I rest my head against the steering wheel. It feels cool against my skin, and I stay there for a long minute, breathing in, out, in again. Trying to let the guilt bleed away.
It doesn’t.
Instead, my brain replays the way she’d laughed, small, and unfiltered. The way she’d said chaos as if it was something she understood. And suddenly, the rink doesn’t feel like the only place I’m losing control.
When I get home, the flat is silent. It feels sterile and clinical.
The kind of place designed for photo ops, not people.
Talia’s things are still scattered on the counter.
There are flowers, empty coffee cups, a brand-new makeup palette lays open like a crime scene.
I can smell her perfume, hanging heavy in the air.
There’s a note on the counter. A neat pink Post-it with the perfect handwriting.
Dinner with PR team at 7. Don’t forget to repost the story. T.
Of course.
I grab a beer from the fridge and drop onto the sofa. The TV flickers, muted, hockey highlights rolling. My phone buzzes with a notification from Instagram. Talia’s story again, this time reposted by a lifestyle brand.
Perfect couple goals.
I down half the beer in one go. The taste of bitterness and metal sits on my tongue.
The thing is, I used to love the game for its simplicity.
You skate hard, hit harder, and earn every bruise is a badge of honour.
It was real, at least. Now it’s all noise and press events, sponsorships and fake smiles.
Even Talia, who once felt like an escape, is just another mirror reflecting back the version of me everyone else wants to see.
And then there’s Rose. A stranger who shouldn’t matter, but does. Because for a few minutes in that hospital room, I wasn’t Cal Fraser, forward for the Panthers. I was just a bloke who stopped at the wrong moment and tried to do something right. Something worthwhile for a change.
I flick off the TV and stare out the window. The city glows faintly in the distance, all orange streetlights, rain-slicked tarmac, and the hum of traffic as people go about the business. It’s grounding and suffocating all at once. And it makes me question so much of my life.
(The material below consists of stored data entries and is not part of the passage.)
RNA processing > RNA surveillance > exosome complex > associated co-factor activities > Nuclear Exosome Targeting (NEXT) activation complex > component ZCCHC8
Brassica oleracea, MapMan bin assignment (PLAZA 5.0)

Identifier: 16.4.1.2.3.3
Parent terms: is a RNA processing > RNA surveillance > exosome complex > associated co-factor activities > Nuclear Exosome Targeting (NEXT) activation complex

Genes assigned to this bin (2):
- BolC2t08421H
- BolC6t37041H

My phone buzzes again. Talia, this time.
You good for the shoot tomorrow? They want you in the navy suit. Xx
I stare at it for a second, then type back.
Yeah. Fine.
I don’t send it right away, my thumb hovering over the screen. Then, without thinking, I backspace the message to delete it, toss the phone onto the sofa, and grab my jacket. The need to get out of here burning deep within me.
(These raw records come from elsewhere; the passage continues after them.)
Carbohydrate-active enzymes of one genome, by CAZy family (locus or protein name [GenBank protein]).
Glycoside Hydrolases (GH) in 28 proteins; GlycosylTransferases (GT) in 20 proteins; Polysaccharide Lyases (PL) in 3 proteins; Carbohydrate Esterases (CE) in 1 proteins; Carbohydrate-Binding Modules (CBM) in 1 proteins

GH1
  LH20_06965 [ALC11690.1]
GH3
  LH20_10105 [ALC12303.1]
  LH20_06945 [ALC11686.1]
GH13
  LH20_00465 [ALC10423.1]
  LH20_00460 [ALC10422.1]
GH15
  LH20_11580 [ALC12592.1]
GH23
  LH20_11515 [ALC12579.1]
  LH20_05285 [ALC11362.1]
  LH20_17915 [ALC13837.1]
  LH20_19010 [ALC14054.1]
  LH20_07100 [ALC11716.1]
  LH20_20165 [ALC14282.1]
  LH20_10915 [ALC12461.1]
  LH20_04510 (fragment) [ALC11209.1]
  LH20_01840 [ALC10685.1]
  LH20_05460 [ALC11397.1]
  LH20_20615 [ALC14371.1]
GH25
  LH20_08455 [ALC11979.1]
GH43+CBM91
  LH20_18755 [ALC14003.1]
GH97
  LH20_00470 [ALC10424.1]
GH102
  LH20_00035 [ALC10338.1]
GH103
  LH20_11935 [ALC12663.1]
GH108
  LH20_17940 [ALC13842.1]
  LH20_07175 [ALC11731.1]
GH130
  LH20_08345 [ALC11957.1]
GH144
  LH20_06955 [ALC11688.1]
GH171
  LH20_06190 [ALC11539.1]
GH176
  LH20_10390 [ALC12359.1]
GT2
  LH20_08860 [ALC12056.1]
  LH20_09110 [ALC12106.1]
GT4
  LH20_09150 [ALC12114.1]
  LH20_10395 [ALC12360.1]
  LH20_06315 [ALC11564.1]
  LH20_08340 [ALC11956.1]
  LH20_14410 [ALC13146.1]
  LH20_02110 [ALC10738.1]
  LH20_08505 [ALC11989.1]
  LH20_07215 [ALC11738.1]
GT20
  LH20_11575 [ALC12591.1]
GT28
  LH20_14515 [ALC13166.1]
GT51
  LH20_21725 [ALC14590.1]
  LH20_06635 [ALC11627.1]
  LH20_18420 [ALC13936.1]
  LH20_07015 [ALC11700.1]
  LH20_21430 [ALC14531.1]
GT119
  LH20_12945 [ALC12858.1]
  LH20_14520 [ALC13167.1]
GT121
  LH20_02100 [ALC10736.1]
PL1
  LH20_18765 [ALC14005.1]
PL6
  LH20_00375 [ALC10405.1]
PL17
  LH20_00370 [ALC10404.1]
CE12
  LH20_00355 [ALC10401.1]

This is Sphingopyxis sp. 113P3.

The rink is closed by the time I get back, but the parking lot’s quiet, the ice still humming faintly behind the glass. I slip inside through the side door, using my keycard, perks of being captain once upon a time.
The rink is dark except for the low glow of emergency lights. The ice glints under them, pale blue, smooth as glass and so enticing. I step out onto it, no skates, just boots, the echo of my steps sharp and hollow. “Get your head back in the game,” Coach’s voice echoes in my mind.
Easier said than done.
I pull my phone out again, staring at the black screen until it lights up. No new messages. No notifications that matter. Just silence. And for once, I let myself breathe properly. The kind of breath that comes when there’s no one to perform for.
I whisper it to the empty rink, just to hear the truth out loud. “I’m not fine.”
The sound bounces off the boards, soft and cold.
It feels almost confessional. I think of Rose again.
Her hand brushing her camera, the way her eyes had softened when she laughed.
And for the first time since the crash, focus stirs in me.
Not the kind I can skate through. Something sharper. More human.
Maybe I’ll never see her again. Maybe I shouldn’t want to. But I can’t shake the thought that she saw something the rest of the world stopped seeing a long time ago.
And now the ice doesn’t feel like home. It feels like a mirror.